When it comes to fishing, there is not much that compares to the thrill of fishing offshore. From pelagics to bottom dwellers and everything in between you just never know what you may encounter when you set sail on the high seas. This, along with many other factors is what draws thousands of anglers every year to the vast fishing grounds that is the Gulf of Mexico. The Gulf of Mexico, unlike the angry Atlantic Ocean is an area that provides a much calmer and more protected area to fish in. Although you run out much longer to get into deeper water, the entire area holds great fish. From the bays and inlets that you launch from out several miles, you can find all the popular inshore as well as offshore species. Launching out of southwest Florida such as Naples will get you out to ideal fishing grounds faster. Species such as king mackerel, cobia, snapper, grouper, mahi-mahi, and much, much more can be targeted the entire way. But knowing what to look for and how to present your bait or lure comes from much practice and patience.

One popular way to find fish when just leaving the docks is to troll. Trolling bait or hard lures is a great way to entice a monster kingfish, mahi-mahi or even sailfish to take the bait. I was also always taught to stop at any towers or even channel markers and look for cobia near the surface. A live pinfish or bucktail jig works well in these situations. And of course, finding structure is key when it comes to finding grouper and snapper. A bottom machine paired with a GPS will allow you to either happen across these ideal bottoms or get you to some public GPS coordinates that may hold fish. Once there, I like to anchor up-current of your location and chum the waters. Drop live bait to the bottom on a circle hook and wait for the strike. Careful, chum may also bring sharks into the waters and can take over quickly forcing you to have to move to another location.

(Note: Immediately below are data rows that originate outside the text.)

bsubtilis (hollowjellyfish0405/GEM-Analysis-gapseq-AlphaGEM-Zebrafish): CMP-N-acetylneuraminate biosynthesis I (eukaryotes)
Organism: an organism or community that the file does not name
7 reactions and 2 genes.

reaction | equation | compartment | EC | gene rule | PMID
rxn03064_c0: phosphoenolpyruvate:N-acetyl-D-mannosamine-6-phosphate C-(1-carboxyvinyl)transferase (phosphate-hydrolysing, 2-carboxy-2-oxoethyl-forming) | H2O + H+ + Phosphoenolpyruvate + N-Acetylmannosamine 6-phosphate -> Phosphate + N-Acetylneuraminate 9-phosphate | cytosol | 2.5.1.56, 4.1.3.19 | sp_P39625_P39625 | -
rxn01317_c0: N-Acetylneuraminate 9-phosphate phosphohydrolase | H2O + N-Acetylneuraminate 9-phosphate -> Phosphate + H+ + Neu5Ac | cytosol | 3.1.3.29 | sp_P94512_P94512 | -
rxn15256_c0: N-Acetylneuraminate 9-phosphate phosphohydrolase | H2O + N-Acetylneuraminate 9-phosphate -> Phosphate + H+ + 5-acetamido-3,5-dideoxy-D-glycero-alpha-D-galacto-non-2-ulopyranosonate | cytosol | 3.1.3.29 | sp_P94512_P94512 | -
rxn15257_c0: N-Acetylneuraminate 9-phosphate phosphohydrolase | H2O + N-Acetylneuraminate 9-phosphate -> Phosphate + H+ + 5-acetamido-3,5-dideoxy-D-glycero-beta-D-galacto-non-2-ulopyranosonate | cytosol | 3.1.3.29 | sp_P94512_P94512 | -
rxn25963_c0: N-acetylneuraminate-9-phosphatase | H2O + N-Acetylneuraminate 9-phosphate -> Phosphate + H+ + 5-Acetamido-3,5-dideoxy-D-glycero-D-galacto-2-nonulosonic acid | cytosol | 3.1.3.29 | sp_P94512_P94512 | -
rxn06239_c0: phosphoenolpyruvate:N-acyl-D-mannosamine-6-phosphate C-(1-carboxyvinyl)transferase (phosphate-hydrolysing, 2-carboxy-2-oxoethyl-forming) | H2O + Phosphoenolpyruvate + N-Acyl-D-mannosamine 6-phosphate -> Phosphate + N-Acylneuraminate 9-phosphate | cytosol | 2.5.1.57, 4.1.3.20 | sp_P39625_P39625 | -
rxn01890_c0: N-Acylneuraminate-9-phosphate phosphohydrolase | H2O + N-Acylneuraminate 9-phosphate -> Phosphate + H+ + N-Acylneuraminate | cytosol | 3.1.3.29 | sp_P94512_P94512 | -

A great way to learn the ropes of offshore fishing out in the Gulf of Mexico is to hire a guide. A local guide has put in the hours and work figuring what areas produce better and how to fish those areas. Not only that, but they also have the best boat and gear for the job. Going offshore isn’t an inexpensive endeavor so it’s important that you make the most out of every trip. Hiring a guide is much more economical and productive allowing you to relax and enjoy your day.